#### Recorded data:
[Start of Attachment]

Pathway: Nucleotide metabolism - Methanothermobacter sp. CaT2
KEGG pathway metc01232
Organism: Methanothermobacter sp. CaT2 (Prokaryotes > Archaea > Methanobacteriota > Methanothermobacter)
Class: Pathway map

[Pyrimidine ribonucleotide biosynthesis, UMP => UDP/UTP,CDP/CTP (module M00052, complete in this genome)]
1) UMP <=> UDP. ATP + UMP <=> ADP + UDP (R00158, EC 2.7.4.22). Catalysed by uridylate kinase: MTCT_0797.
2) UDP <=> UTP. ATP + UDP <=> ADP + UTP (R00156, EC 2.7.4.6). Catalysed by nucleoside-diphosphate kinase: MTCT_0221.
3) UTP => CTP. ATP + UTP + Ammonia <=> ADP + Orthophosphate + CTP (R00571, EC 6.3.4.2). Catalysed by CTP synthase: MTCT_0360. Alternatively: ATP + UTP + L-Glutamine + H2O <=> ADP + Orthophosphate + CTP + L-Glutamate (R00573, EC 6.3.4.2). Catalysed by CTP synthase: MTCT_0360.
4) CTP <=> CDP. ATP + CDP <=> ADP + CTP (R00570, EC 2.7.4.6). Catalysed by nucleoside-diphosphate kinase: MTCT_0221.

[Adenine ribonucleotide biosynthesis, IMP => ADP,ATP (module M00049, complete in this genome)]
1) IMP => N6-(1,2-Dicarboxyethyl)-AMP. GTP + IMP + L-Aspartate <=> GDP + Orthophosphate + N6-(1,2-Dicarboxyethyl)-AMP (R01135, EC 6.3.4.4). Catalysed by adenylosuccinate synthase: MTCT_0544.
2) N6-(1,2-Dicarboxyethyl)-AMP => AMP. N6-(1,2-Dicarboxyethyl)-AMP <=> Fumarate + AMP (R01083, EC 4.3.2.2). Catalysed by adenylosuccinate lyase: MTCT_1402.
3) AMP <=> ADP. ATP + AMP <=> 2 ADP (R00127, EC 2.7.4.3). Catalysed by adenylate kinase: MTCT_0027; adenylate kinase: MTCT_1478.
4) ADP <=> ATP. ATP + NDP <=> ADP + Nucleoside triphosphate (R00331, EC 2.7.4.6). Catalysed by nucleoside-diphosphate kinase: MTCT_0221.

[Deoxyribonucleotide biosynthesis, ADP/GDP/CDP/UDP => dATP/dGTP/dCTP/dUTP (module M00053, partly present)]
1) ADP => dADP. dADP + Thioredoxin disulfide + H2O <=> Thioredoxin + ADP (R02017, EC 1.17.4.1). Catalysed by ribonucleoside-diphosphate reductase alpha chain: MTCT_0579.
2) dADP <=> dATP. ATP + dADP <=> ADP + dATP (R01137, EC 2.7.4.6). Catalysed by nucleoside-diphosphate kinase: MTCT_0221.
3) New starting compound: GDP => dGDP. dGDP + Thioredoxin disulfide + H2O <=> GDP + Thioredoxin (R02019, EC 1.17.4.1). Catalysed by ribonucleoside-diphosphate reductase alpha chain: MTCT_0579.
4) dGDP <=> dGTP. ATP + dGDP <=> ADP + dGTP (R01857, EC 2.7.4.6). Catalysed by nucleoside-diphosphate kinase: MTCT_0221.
5) New starting compound: CDP => dCDP. dCDP + Thioredoxin disulfide + H2O <=> Thioredoxin + CDP (R02024, EC 1.17.4.1). Catalysed by ribonucleoside-diphosphate reductase alpha chain: MTCT_0579.
6) dCDP <=> dCTP. ATP + dCDP <=> ADP + dCTP (R02326, EC 2.7.4.6). Catalysed by nucleoside-diphosphate kinase: MTCT_0221.
7) New starting compound: UDP <=> dUDP. dUDP + Thioredoxin disulfide + H2O <=> Thioredoxin + UDP (R02018, EC 1.17.4.1). Catalysed by ribonucleoside-diphosphate reductase alpha chain: MTCT_0579.
8) dUDP <=> dUTP. ATP + dUDP <=> ADP + dUTP (R02331, EC 2.7.4.6). Catalysed by nucleoside-diphosphate kinase: MTCT_0221.

[Pyrimidine deoxyribonucleotide biosynthesis, UDP => dTTP (module M00938, partly present)]
1) UDP <=> dUDP. Reaction R02018 (MTCT_0579), as in step 7 of module M00053.
2) dUDP <=> dUTP. Reaction R02331 (MTCT_0221), as in step 8 of module M00053.
3) dUTP => dUMP. dUTP + H2O <=> dUMP + Diphosphate (R02100, EC 3.6.1.23). Catalysed by dUTP diphosphatase: MTCT_1463.
4) dUMP => dTMP. dUMP + 5,10-Methylenetetrahydrofolate <=> Dihydrofolate + dTMP (R02101, EC 2.1.1.45). Catalysed by thymidylate synthase: MTCT_0693.
5) dTMP => dTDP. ATP + dTMP <=> ADP + dTDP (R02094, EC 2.7.4.9). Catalysed by dTMP kinase: MTCT_0994, MTCT_1612.
6) dTDP <=> dTTP. ATP + dTDP <=> ADP + dTTP (R02093, EC 2.7.4.6). Catalysed by nucleoside-diphosphate kinase: MTCT_0221.

[Guanine ribonucleotide biosynthesis, IMP => GDP,GTP (module M00050, partly present)]
1) IMP => Xanthosine 5'-phosphate. IMP + NAD+ + H2O <=> Xanthosine 5'-phosphate + NADH + H+ (R01130, EC 1.1.1.205). Catalysed by IMP dehydrogenase: MTCT_0107.
2) Xanthosine 5'-phosphate => GMP. Reaction R01230 or R01231. No gene of this genome is placed on this step.
3) GMP <=> GDP. Reaction R00332. No gene of this genome is placed on this step.
4) GDP <=> GTP. ATP + GDP <=> ADP + GTP (R00330, EC 2.7.4.6). Catalysed by nucleoside-diphosphate kinase: MTCT_0221.

[Further reactions]
- IMP => Inosine. IMP + H2O <=> Inosine + Orthophosphate (R01126, EC 3.1.3.5). Catalysed by 5'/3'-nucleotidase: MTCT_1303.
- AMP => Adenosine. AMP + H2O <=> Adenosine + Orthophosphate (R00183, EC 3.1.3.5). Catalysed by 5'/3'-nucleotidase: MTCT_1303.
- GMP => Guanosine. GMP + H2O <=> Guanosine + Orthophosphate (R01227, EC 3.1.3.5). Catalysed by 5'/3'-nucleotidase: MTCT_1303.
- Adenine <=> AMP. AMP + Diphosphate <=> Adenine + 5-Phospho-alpha-D-ribose 1-diphosphate (R00190, EC 2.4.2.7). Catalysed by adenine phosphoribosyltransferase: MTCT_1197.
- Adenine => Hypoxanthine. Adenine + H2O <=> Hypoxanthine + Ammonia (R01244, EC 3.5.4.2). Catalysed by adenine deaminase: MTCT_0784.
- dGMP => Deoxyguanosine. dGMP + H2O <=> Deoxyguanosine + Orthophosphate (R01968, EC 3.1.3.5). Catalysed by 5'/3'-nucleotidase: MTCT_1303.
- Uracil => UMP. UMP + Diphosphate <=> Uracil + 5-Phospho-alpha-D-ribose 1-diphosphate (R00966, EC 2.4.2.9). Catalysed by uracil phosphoribosyltransferase: MTCT_1008.
- UMP => Uridine. UMP + H2O <=> Uridine + Orthophosphate (R00963, EC 3.1.3.5). Catalysed by 5'/3'-nucleotidase: MTCT_1303.
- CMP => Cytidine. CMP + H2O <=> Cytidine + Orthophosphate (R00511, EC 3.1.3.5). Catalysed by 5'/3'-nucleotidase: MTCT_1303.
- Cytidine => CMP. ATP + Cytidine <=> ADP + CMP (R00513, EC 2.7.1.213). Catalysed by nucleoside kinase: MTCT_1409.
- CMP <=> CDP. ATP + CMP <=> ADP + CDP (R00512, EC 2.7.4.25). Catalysed by CMP/dCMP kinase: MTCT_0030.
- dUMP => dUDP. ATP + dUMP <=> ADP + dUDP (R02098, EC 2.7.4.9). Catalysed by dTMP kinase: MTCT_0994, MTCT_1612.
- dUMP => Deoxyuridine. dUMP + H2O <=> Deoxyuridine + Orthophosphate (R02102, EC 3.1.3.5). Catalysed by 5'/3'-nucleotidase: MTCT_1303.
- dCMP => Deoxycytidine. dCMP + H2O <=> Deoxycytidine + Orthophosphate (R01664, EC 3.1.3.5). Catalysed by 5'/3'-nucleotidase: MTCT_1303.
- dCMP <=> dCDP. ATP + dCMP <=> ADP + dCDP (R01665, EC 2.7.4.25). Catalysed by CMP/dCMP kinase: MTCT_0030.
- dCTP => dUTP. dCTP + H2O <=> dUTP + Ammonia (R02325, EC 3.5.4.13). Catalysed by dCTP deaminase: MTCT_1686.
- dTMP => Thymidine. dTMP + H2O <=> Thymidine + Orthophosphate (R01569, EC 3.1.3.5). Catalysed by 5'/3'-nucleotidase: MTCT_1303.
- Inosine <=> IMP. ATP + Inosine <=> ADP + IMP (R01131, EC 2.7.1.73). Catalysed by nucleoside kinase: MTCT_1409.
- Xanthosine 5'-phosphate => Xanthosine. Xanthosine 5'-phosphate + H2O <=> Xanthosine + Orthophosphate (R02719, EC 3.1.3.5). Catalysed by 5'/3'-nucleotidase: MTCT_1303.
- ATP => ADP. ATP + H2O <=> ADP + Orthophosphate (R00086, EC 3.6.1.15). Catalysed by nucleoside-triphosphatase: MTCT_0969.
- ATP => dATP. ATP + Formate <=> dATP + CO2 + H2O (R11634, EC 1.1.98.6). Catalysed by ribonucleoside-triphosphate reductase (formate): MTCT_1404.
- GTP => dGTP. GTP + Formate <=> dGTP + CO2 + H2O (R11633, EC 1.1.98.6). Catalysed by ribonucleoside-triphosphate reductase (formate): MTCT_1404.
- UTP => dUTP. UTP + Formate <=> dUTP + CO2 + H2O (R11635, EC 1.1.98.6). Catalysed by ribonucleoside-triphosphate reductase (formate): MTCT_1404.
- CTP => dCTP. CTP + Formate <=> dCTP + CO2 + H2O (R11636, EC 1.1.98.6). Catalysed by ribonucleoside-triphosphate reductase (formate): MTCT_1404.
- Guanosine <=> GMP. ATP + Guanosine <=> ADP + GMP (R01228, EC 2.7.1.73). Catalysed by nucleoside kinase: MTCT_1409.
- XTP => Xanthosine 5'-phosphate. XTP + H2O <=> Xanthosine 5'-phosphate + Diphosphate (R02720, EC 3.6.1.66). Catalysed by XTP/dITP diphosphohydrolase: MTCT_1295.
- dIDP <=> dITP. ATP + dIDP <=> ADP + dITP (R03530, EC 2.7.4.6). Catalysed by nucleoside-diphosphate kinase: MTCT_0221.
- dITP => 2'-Deoxyinosine 5'-phosphate. dITP + H2O <=> 2'-Deoxyinosine 5'-phosphate + Diphosphate (R03531, EC 3.6.1.66). Catalysed by XTP/dITP diphosphohydrolase: MTCT_1295.
- 2'-Deoxyinosine 5'-phosphate => Deoxyinosine. 2'-Deoxyinosine 5'-phosphate + H2O <=> Deoxyinosine + Orthophosphate (R12958, EC 3.1.3.5). Catalysed by 5'/3'-nucleotidase: MTCT_1303.
- XTP => XDP. XTP + H2O <=> XDP + Orthophosphate (R12589, EC 3.6.1.73). Catalysed by inosine/xanthosine triphosphatase: MTCT_1728.
- ITP => IDP. ITP + H2O <=> IDP + Orthophosphate (R00719, EC 3.6.1.73). Catalysed by inosine/xanthosine triphosphatase: MTCT_1728.
- IDP <=> ITP. ATP + IDP <=> ADP + ITP (R00722, EC 2.7.4.6). Catalysed by nucleoside-diphosphate kinase: MTCT_0221.
- dAMP <=> dADP. ATP + dAMP <=> ADP + dADP (R01547, EC 2.7.4.3). Catalysed by adenylate kinase: MTCT_0027; adenylate kinase: MTCT_1478.
- dAMP => Deoxyadenosine. dAMP + H2O <=> Deoxyadenosine + Orthophosphate (R02088, EC 3.1.3.5). Catalysed by 5'/3'-nucleotidase: MTCT_1303.

[Modules complete in this genome]
- Adenine ribonucleotide biosynthesis, IMP => ADP,ATP (M00049)
- Pyrimidine ribonucleotide biosynthesis, UMP => UDP/UTP,CDP/CTP (M00052)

[End of Attachment]

#### What you have to do:
Your response should be the lines above from the first to the one containing "[Adenine ribonucleotide biosynthesis, IMP", inclusive, each given exactly.

#### Task response:
Pathway: Nucleotide metabolism - Methanothermobacter sp. CaT2
KEGG pathway metc01232
Organism: Methanothermobacter sp. CaT2 (Prokaryotes > Archaea > Methanobacteriota > Methanothermobacter)
Class: Pathway map

[Pyrimidine ribonucleotide biosynthesis, UMP => UDP/UTP,CDP/CTP (module M00052, complete in this genome)]
1) UMP <=> UDP. ATP + UMP <=> ADP + UDP (R00158, EC 2.7.4.22). Catalysed by uridylate kinase: MTCT_0797.
2) UDP <=> UTP. ATP + UDP <=> ADP + UTP (R00156, EC 2.7.4.6). Catalysed by nucleoside-diphosphate kinase: MTCT_0221.
3) UTP => CTP. ATP + UTP + Ammonia <=> ADP + Orthophosphate + CTP (R00571, EC 6.3.4.2). Catalysed by CTP synthase: MTCT_0360. Alternatively: ATP + UTP + L-Glutamine + H2O <=> ADP + Orthophosphate + CTP + L-Glutamate (R00573, EC 6.3.4.2). Catalysed by CTP synthase: MTCT_0360.
4) CTP <=> CDP. ATP + CDP <=> ADP + CTP (R00570, EC 2.7.4.6). Catalysed by nucleoside-diphosphate kinase: MTCT_0221.

[Adenine ribonucleotide biosynthesis, IMP => ADP,ATP (module M00049, complete in this genome)]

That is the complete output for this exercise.